[Records contained in a dataset]
▼
# paraferritin complex

Organism: Macaca mulatta
Source: Gene Ontology annotations
Aspect: cellular component
Evidence codes: IEA electronic annotation

A cytoplasmic protein complex that contains integrin, mobilferrin and a flavin monooxygenase, is capable of reducing Fe(III) to Fe(II) utilizing NADPH, and is involved in iron transport. Fe(II) is required in the cell as the substrate for ferrochelatase in the synthesis of heme.

Genes annotated directly (1):
- SLC11A2 (solute carrier family 11 member 2): part of, IEA

Identifier: GO:0070826
Parent terms: is a protein-containing complex; part of cytoplasm
Plcl2 Nkapd1 Septin11 Hccs Ccnt2 RT1-A2 Rras Eml4 Chmp4c Rnf5 Sppl2a Git2 Adgrl2 Gid4 Appl1 Ganc Gtf2h2 Sae1 Fnbp1l Gipc1 Abcb7 Fastkd3 Ppfibp2 Dnase2 Ccdc90b
Wdsub1 Srp54a Lrp4 Gmcl1 Slc6a6 Tnfaip1 Fam193b Ccz1 M0R9G9_RAT Hnrnpll Zfp827 Pold4 Stag1 Kdm8 Mmp15 Entpd4 Fam133b Lysmd2 Scyl2 Dpm2 Deptor Tm7sf3 Tfb2m Oard1 Uap1l1
Zfyve16 Mef2c Ccn2 Zfp330 Gpank1 Wrnip1 Ubxn2a Ccnc Pabpn1 Eva1b Mydgf Eif2a Commd6 Fto Washc2c Pigf Thumpd3 Tlk2 Afap1l1 Cirsr Cnst Yipf1 Slc49a4 Dido1 Mrs2
Med31 Plod1 Prex2 Nrep Cacybp Rbm34 Atg101 Tram1 Commd9 Gpx7 Angpt1 Pcyox1 Sgcd Tmem42 Cttnbp2nl Zfp384 Ruvbl2 Strap Pex14 Mmp14 Nabp1 M0R6W5_RAT C18h18orf32 Mtif2 Morc3
Sdf2 Chmp7 Slc25a46 Smarcad1 Bmp6 Yipf7 Metrn Ift20 Arl3 Cdk13 Nicn1 Trappc1 Cd38 Dclre1a Lsmem1 Zfr Snap47 Rbm7 Rpf2 Vps4a Bcas2 Marchf6 Chpf Rnf144b Csnk1g2
Egln2 Jmjd1c Mccc1 Ercc1 Azi2 Mbd2 Dmap1 Cspg4 Prdm4 Cpne3 Dctn1 Eif3i Pias2 Srsf4 Atpaf2 Il10rb Aldh16a1 Nubp2 Agpat3 Upf2 Daam1 Psmd8 Manbal Snx29 Trappc8
Mrto4 Mapk9 Wasf2 Tollip Smarcd2 Serp1 Mplkip Sec24d Ints8 Trim8 Rela Abca2 Mkrn1 Marcks Srrt Parp10 Dusp7 Bfar Arhgap1 Azin1 Dnajc3 Tor2a Fkbp14 Bbs4 Camk2g
Pcbd2 Bicc1 Dnajc5 Stmn1 Myo18a Scaf8 Larp7 Fam193a Rbmx Arhgdib Phka1 Usp2 Nacc2 Hibch Skic3 Sh3pxd2a Dnajc10 Asb3 Trim24 Pex16 Brap Cul4b Prdx4 Tnrc6c Letmd1
Mxi1 Smarca5 L3mbtl2 Tbc1d2b Pkd2 Bcar1 Rapgef5 Riox2 Mybbp1a Stk4 Numa1 Cnot9 Xpc Pspc1 Nup50 Zc3hav1 Nelfcd Tppp Polg Lpin2 Slc26a10 Rnf146 Cdc26 Znfx1 Ahcyl1
Tnpo3 Ifngr2 Notch1 Cog3 Pim3 Mdn1 Syncrip Vps72 Zmym4 Xpo6 Hnrnpul2 Utp18 Setd3 Faf2 Drap1 Tubgcp2 Cdk6 Col5a3 Rb1 Smc6 C16h10orf71 Tanc1 Cdk11b Nr2f6 B3galnt2
Lysmd1 Mfsd1 Brd1 Ric1 Asmtl Galnt11 C2cd2 Tnfsf10 Nup43 Setd6 Cacna2d1 Bmp1 Erbin Smc4 Rnf214 Tapt1 Vmac Afg2a Kras Ppp6r1 Zfp267 Klhdc2 Mex3c Ap3b1 Nop56
Trpc4ap Vsir Nars1 Tomm34 Luc7l3 Pmm2 Nfe2l2 Ncbp3 Hspa4l Brix1 Mreg Rab30 Trim28 Exoc4 Herpud2 Ibtk Arglu1 Plxna1 A0A096MK99_RAT Ift43 Ube2ql1 G3bp2 Osgep Ndufaf5 Nagk
Heph Abcb8 Aqr Arf2 Nod1 Ckap5 Zfand1 Aip Akirin1 Fbxw11 Lmtk2 Fuca2 Tgds Cert1 Lancl2 Sap30 Adcy9 Dstyk Mrpl19 Hscb Eif2ak3 Prorsd1 Coro1b Mrps22 Mrps15
Rrbp1 Cnppd1 Gpihbp1 Atraid Commd4 Zfp110 Fkbp10 Def8 B4galt7 Asb14 Ankrd50 Ptpmt1 Tmem115 Prmt9 Ttc19 Abhd17b G6pc3 Commd10 Ppp2cb Cnn2 Zfand2b Ablim3 Setdb1 Ctbs Gtf2h5
Ddx50 Sri Tnfrsf12a Rnf115 Smarca2 Slc38a3 Nrros Rwdd1 H2ax Psmc3ip Uqcc6 Gfpt1 Dpm1 Mcrip1 Ano10 Uqcc3 Hyal2 Twf1 Zfp771 Gpnmb Tmem223 Steap3 Exd2 Senp3 Chd1
Abcb10 Atpaf1 rCG_63270 Cdc73 Nelfb Bace2 Nkain1 Sike1 Dars2 Gna13 Tysnd1 Asb9 Snw1 Taf12 Ptprg Med30 Zfp266 Tubgcp5 Ddit3 N4bp2l2 Nudt21 Tatdn2 Ubxn4 Trappc10 Plat
Ifi30 Adgrl4 Relb Fndc3b Synj2 Fam110b Pycard Spg11 Ezh1 Rpl31l4 Myo9b Gata6 Apbb2 Kifbp Rnf122 Necap2 Pbx1 Bpgm Timm8a1 Col5a1 Smurf2 Nhlrc2 Rtn3 Sap30l Fam149b1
▲
Starting from the first line of the records above, retype each line exactly up to and including the one that contains "Zfyve16 Mef2c Ccn2", and nothing more.

# paraferritin complex

Organism: Macaca mulatta
Source: Gene Ontology annotations
Aspect: cellular component
Evidence codes: IEA electronic annotation

A cytoplasmic protein complex that contains integrin, mobilferrin and a flavin monooxygenase, is capable of reducing Fe(III) to Fe(II) utilizing NADPH, and is involved in iron transport. Fe(II) is required in the cell as the substrate for ferrochelatase in the synthesis of heme.

Genes annotated directly (1):
- SLC11A2 (solute carrier family 11 member 2): part of, IEA

Identifier: GO:0070826
Parent terms: is a protein-containing complex; part of cytoplasm
Plcl2 Nkapd1 Septin11 Hccs Ccnt2 RT1-A2 Rras Eml4 Chmp4c Rnf5 Sppl2a Git2 Adgrl2 Gid4 Appl1 Ganc Gtf2h2 Sae1 Fnbp1l Gipc1 Abcb7 Fastkd3 Ppfibp2 Dnase2 Ccdc90b
Wdsub1 Srp54a Lrp4 Gmcl1 Slc6a6 Tnfaip1 Fam193b Ccz1 M0R9G9_RAT Hnrnpll Zfp827 Pold4 Stag1 Kdm8 Mmp15 Entpd4 Fam133b Lysmd2 Scyl2 Dpm2 Deptor Tm7sf3 Tfb2m Oard1 Uap1l1
Zfyve16 Mef2c Ccn2 Zfp330 Gpank1 Wrnip1 Ubxn2a Ccnc Pabpn1 Eva1b Mydgf Eif2a Commd6 Fto Washc2c Pigf Thumpd3 Tlk2 Afap1l1 Cirsr Cnst Yipf1 Slc49a4 Dido1 Mrs2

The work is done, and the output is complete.